Gerald Koll

Zazen-Sesshin (16)

Mit Ächzen und Knarren in den Planken des Gebeins richtet das sitzende Dutzend sich auf. Nach vierzig Minuten des Sitzens geht es im Kreis, gemessenen Schrittes, gesenkten Blicks, Kin Hin, mit angelegten Händen vor der Brust, blinzelnd unter den Lidern, ob der Abstand zum Vorderen kürzer oder länger wird, denn der namenlose Mönch achtet auf Gleichmaß, und unwirsch wird er bei gegebenem Anlass.

Das Schreiten führt heraus aus den Gräben der Dielen. Diesmal waren sie Savannen. Schwaden Nebels zogen hindurch, bis sie sich lichteten und die Savanne Dornen trug, befallen von Aschen ausgebrochener Knie. Die schrien vor Schmerz, im Eindruck der Striemen glühender Drähte und im Zucken kommender Schmerzen. Hindurch!!, gezwängt und bezwungen von hinten und vorn. Unmöglich, den Schmerz zu verdrängen, auch mit Liebe war er nicht bestechlich, so wurde ich Tiger und kreiste ihn ein.
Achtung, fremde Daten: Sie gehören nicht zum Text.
MNXR197069: 3beta,22alpha-dihydroxysteroid 3-dehydrogenase

Reaction: a reduced flavin (MNXM728238) + O2 (MNXM735438) + teasterone (MNXM740746) = an oxidized flavin (MNXM729100) + 3-dehydroteasterone (MNXM734861) + 2 H2O (WATER)
Not balanced or not checked.
EC numbers: 1.14.19.79 (3beta,22alpha-dihydroxysteroid 3-dehydrogenase)

The same reaction in each source database:
- MetaCyc RXN-717: teasterone + a reduced [NADPH-hemoprotein reductase] + dioxygen => 3-dehydroteasterone + an oxidized [NADPH-hemoprotein reductase] + 2 H2O
# TNF-alpha/NF-kappa B signaling complex (CHUK, BTRC, NFKB2, PPP6C, REL, CUL1, IKBKE, SAPS2, SAPS1, ANKRD28, RELA, SKP1)

Organism: Homo sapiens
Source: CORUM
Purification: tandem affinity purification
Reference: PMID 14743216

Subunits (12):
- ANKRD28 (ankyrin repeat domain 28): Serine/threonine-protein phosphatase 6 regulatory ankyrin repeat subunit A
- BTRC (beta-transducin repeat containing E3 ubiquitin protein ligase): F-box/WD repeat-containing protein 1A
- CHUK (component of inhibitor of nuclear factor kappa B kinase complex): Inhibitor of nuclear factor kappa-B kinase subunit alpha
- CUL1 (cullin 1): Cullin-1
- IKBKE (inhibitor of nuclear factor kappa B kinase subunit epsilon): Inhibitor of nuclear factor kappa-B kinase subunit epsilon
- NFKB2 (nuclear factor kappa B subunit 2): Nuclear factor NF-kappa-B p100 subunit
- PPP6C (protein phosphatase 6 catalytic subunit): Serine/threonine-protein phosphatase 6 catalytic subunit
- PPP6R1 (protein phosphatase 6 regulatory subunit 1): Serine/threonine-protein phosphatase 6 regulatory subunit 1
- PPP6R2 (protein phosphatase 6 regulatory subunit 2): Serine/threonine-protein phosphatase 6 regulatory subunit 2
- REL (REL proto-oncogene, NF-kB subunit): Proto-oncogene c-Rel
- RELA (RELA proto-oncogene, NF-kB subunit): Transcription factor p65
- SKP1 (S-phase kinase associated protein 1): S-phase kinase-associated protein 1

Functions: cytokine activity; canonical NF-kappaB signal transduction
References for The Wntless Protein (Wls) Family (TC 8.A.56)
===========================================================

Bänziger, C., D. Soldini, C. Schütt, P. Zipperlen, G. Hausmann, and K. Basler. (2006). Wntless, a conserved membrane protein dedicated to the secretion of Wnt proteins from signaling cells. Cell 125: 509-522.
Bartscherer, K., N. Pelte, D. Ingelfinger, and M. Boutros. (2006). Secretion of Wnt ligands requires Evi, a conserved transmembrane protein. Cell 125: 523-533.
Carette, J.E., C.P. Guimaraes, M. Varadarajan, A.S. Park, I. Wuethrich, A. Godarova, M. Kotecki, B.H. Cochran, E. Spooner, H.L. Ploegh, and T.R. Brummelkamp. (2009). Haploid genetic screens in human cells identify host factors used by pathogens. Science 326: 1231-1235.
Ching, W., H.C. Hang, and R. Nusse. (2008). Lipid-independent secretion of a Drosophila Wnt protein. J. Biol. Chem. 283: 17092-17098.
Franch-Marro, X., F. Wendler, S. Guidato, J. Griffith, A. Baena-Lopez, N. Itasaki, M.M. Maurice, and J.P. Vincent. (2008). Wingless secretion requires endosome-to-Golgi retrieval of Wntless/Evi/Sprinter by the retromer complex. Nat. Cell Biol. 10: 170-177.
Galli, L.M., N. Zebarjadi, L. Li, V.R. Lingappa, and L.W. Burrus. (2016). Divergent effects of Porcupine and Wntless on WNT1 trafficking, secretion, and signaling. Exp Cell Res 347: 171-183.
Gaspar, C.J., T. Gomes, J.C. Martins, M.N. Melo, C. Adrain, T.N. Cordeiro, and P.M. Domingos. (2023). Xport-A functions as a chaperone by stabilizing the first five transmembrane domains of rhodopsin-1. iScience 26: 108309.
Goodman, R.M., S. Thombre, Z. Firtina, D. Gray, D. Betts, J. Roebuck, E.P. Spana, and E.M. Selva. (2006). Sprinter: a novel transmembrane protein required for Wg secretion and signaling. Development 133: 4901-4911.
Gross, J.C., V. Chaudhary, K. Bartscherer, and M. Boutros. (2012). Active Wnt proteins are secreted on exosomes. Nat. Cell Biol. 14: 1036-1045.
Hausmann, G., C. Bänziger, and K. Basler. (2007). Helping Wingless take flight: how WNT proteins are secreted. Nat Rev Mol. Cell Biol. 8: 331-336.
Herr, P. and K. Basler. (2012). Porcupine-mediated lipidation is required for Wnt recognition by Wls. Dev Biol 361: 392-402.
Jeong, S.U., J.M. Park, S.Y. Yoon, H.S. Hwang, H. Go, D.M. Shin, H. Ju, C.O. Sung, J.L. Lee, G. Jeong, and Y.M. Cho. (2024). IFITM3-mediated activation of TRAF6/MAPK/AP-1 pathways induces acquired TKI resistance in clear cell renal cell carcinoma. Investig Clin Urol 65: 84-93.
Kim, H., S.M. Cheong, J. Ryu, H.J. Jung, E.H. Jho, and J.K. Han. (2009). Xenopus Wntless and the retromer complex cooperate to regulate XWnt4 secretion. Mol. Cell Biol. 29: 2118-2128.
Korkut, C., B. Ataman, P. Ramachandran, J. Ashley, R. Barria, N. Gherbesi, and V. Budnik. (2009). Trans-synaptic transmission of vesicular Wnt signals through Evi/Wntless. Cell 139: 393-404.
Pradhan-Sundd, T. and E.M. Verheyen. (2014). The role of Bro1- domain-containing protein Myopic in endosomal trafficking of Wnt/Wingless. Dev Biol 392: 93-107.
Tang, B.L. (2016). Are Wnts Retrogradely Transported to the ER? J Cell Physiol 231: 2315-2316.
Tang, X., Y. Wu, T.Y. Belenkaya, Q. Huang, L. Ray, J. Qu, and X. Lin. (2012). Roles of N-glycosylation and lipidation in Wg secretion and signaling. Dev Biol 364: 32-41.
Wolf, L. and M. Boutros. (2023). The role of Evi/Wntless in exporting Wnt proteins. Development 150:.
Xiao, Q., W. Rongfei, Z. Lingqiang, and H. Fuchu. (2015). The roles of signaling pathways in regulating kidney development. Yi Chuan 37: 1-7.
Cyproterone Acetate
Rattus norvegicus, Comparative Toxicogenomics Database, MeSH D017373

Cyproterone Acetate results in increased expression of mRNA:
- Kpna1, Kpna2, Kpna3 (PMID 16906019)
- Hsd3b5, Prlr (PMID 25603467)

Cyproterone Acetate results in decreased expression of mRNA:
- Kpna2, Kpna4, Kpna5 (PMID 16906019)
- Nos2 (PMID 20463352)

Cyproterone Acetate binds to protein:
- Ar (PMID 14565775)

Cyproterone Acetate results in increased expression of protein:
- Lhb (PMID 20463352)

Interactions in context:
- [EGF protein co-treated with Cyproterone Acetate] results in increased expression of MYC mRNA (PMID 12632255)
- [Cyproterone Acetate co-treated with Testosterone] results in increased expression of HSD3B5 mRNA (PMID 25603467)
- Cyproterone Acetate inhibits the reaction [testosterone enanthate results in decreased expression of LHB protein] (PMID 20463352, 23085480)
- Cyproterone Acetate inhibits the reaction [testosterone enanthate results in increased expression of NOS2 mRNA] (PMID 20463352)
- Cyproterone Acetate inhibits the reaction [testosterone enanthate results in increased expression of NOS2 protein] (PMID 23085480)
- Cyproterone Acetate inhibits the reaction [Cadmium Chloride results in increased expression of PBSN mRNA] (PMID 11751618)
- Cyproterone Acetate inhibits the reaction [testosterone enanthate results in increased expression of PDE5A mRNA] (PMID 20463352)
- Cyproterone Acetate inhibits the reaction [Testosterone results in decreased expression of PRL mRNA] (PMID 25603467)
- [Cyproterone Acetate co-treated with Testosterone] results in increased expression of PRLR mRNA (PMID 25603467)

Effects on cell and tissue processes:
- Cyproterone Acetate results in increased detection of oxidative stress, in Liver (PMID 24486436)
- [Cyproterone Acetate co-treated with INS co-treated with EGF] results in increased DNA synthesis involved in DNA repair, in Hepatocytes, Cells, Cultured (PMID 1347714)
- Flutamide inhibits the reaction [[Cyproterone Acetate co-treated with INS co-treated with EGF] results in increased DNA synthesis involved in DNA repair], in Hepatocytes, Cells, Cultured (PMID 1347714)
- GGT1 promotes the reaction [[Cyproterone Acetate co-treated with INS co-treated with EGF] results in increased DNA synthesis involved in DNA repair], in Hepatocytes, Cells, Cultured (PMID 1347714)
- Promegestone promotes the reaction [[Cyproterone Acetate co-treated with INS co-treated with EGF] results in increased DNA synthesis involved in DNA repair], in Hepatocytes, Cells, Cultured (PMID 1347714)
beta-L-fucose (Homo sapiens): relations recorded in HumanCyc
Pathway Commons derived these pairs by rule from the database's reactions. Any PMIDs belong to those reactions, and may not test the pair.

beta-L-fucose is produced from alpha-L-fucose [PMID 12753898].
Organism: Cereibacter sphaeroides (strain ATCC 17025 / ATH 2.4.3) (Rhodobacter sphaeroides)

Sub-pathway: glycolate from 2-phosphoglycolate
Step 1 of 1: Phosphoglycolate phosphatase, gene cbbZ (Rsph17025_2708), UniProt A4WW31, EC 3.1.3.18
  2-phosphoglycolate + H2O = glycolate + phosphate [RHEA:14369]
  Cofactors: Mg(2+)
  Evidence for the pathway: by sequence model

Pathway: glycolate biosynthesis (organic acid metabolism) in Cereibacter sphaeroides (strain ATCC 17025 / ATH 2.4.3) (Rhodobacter sphaeroides).
Glycolate biosynthesis in Pseudomonas putida (Arthrobacter siderocapsulatus)

Class: Organic acid metabolism

Sub-pathway: glycolate from 2-phosphoglycolate
Step 1 of 1: Probable phosphoglycolate phosphatase, gene gph, UniProt P42509, EC 3.1.3.18
  2-phosphoglycolate + H2O = glycolate + phosphate [RHEA:14369]
  Cofactors: Mg(2+)
Organism: Deinococcus radiodurans (strain ATCC 13939 / DSM 20539 / JCM 16871 / CCUG 27074 / LMG 4051 / NBRC 15346 / NCIMB 9279 / VKM B-1422 / R1)

Member: Aconitate hydratase A, gene acn (DR_1720), UniProt Q9RTN7, EC 4.2.1.3, 4.2.1.99
  citrate = D-threo-isocitrate [RHEA:10336]
  (2S,3R)-3-hydroxybutane-1,2,3-tricarboxylate = 2-methyl-cis-aconitate + H2O [RHEA:17941]
  Cofactors: [4Fe-4S] cluster
  Evidence for the pathway: by similarity

Pathway: propanoate degradation (organic acid metabolism) in Deinococcus radiodurans (strain ATCC 13939 / DSM 20539 / JCM 16871 / CCUG 27074 / LMG 4051 / NBRC 15346 / NCIMB 9279 / VKM B-1422 / R1).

Ich schnitt ihn ab von Vorher und Nachher, kam näher, zog die Kreise enger, bis, jede Sekunde aufs Neue, das eben Erlebte längst vergangen war und die nächste Zukunft in fernster Weite unberührt lag: bis der alles verschlingende Schmerz abgenagt war auf die kleinste Größe des Moments, die den Schrei nicht lohnt.

Doch träge wurde ich und verlegte mich ins Kauern. Die Savanne wurde Steppe. Trockener Wind blies Zahlen darüber hin, die sich verketteten und sich um meine Kehle legten und verschnürten wie ein Strick, der das Ende sucht und sich um die Gurgel legt und schwerer wiegt mit jeder Zahl: Jede möge die letzte sein, doch legte sich, solange der Mönch die Schale nicht schlug, die nächsthöhere Zahl auf die letzte, eine bleierne Elf auf die Zehn, darauf die Zwölf, darauf die Dreizehn und am Ende dieses Tages, des 28. Dezember, die Einhundertundneununddreißig.

Bevor ächzend und knarrend die Knochen den Stand fanden, küsste die Stirn gedanklich den Sand der Steppen der Dielen, Füße wandelten benommene Minuten, Abstand wahrend zu den stummen Nomaden, die zum 24. Mal beieinander saßen, jeder für sich, in der Glut ihrer Höllenwinkel. 28. Dezember um zehn Uhr nachts. Himmel und Sterne. Wir schütteln uns still.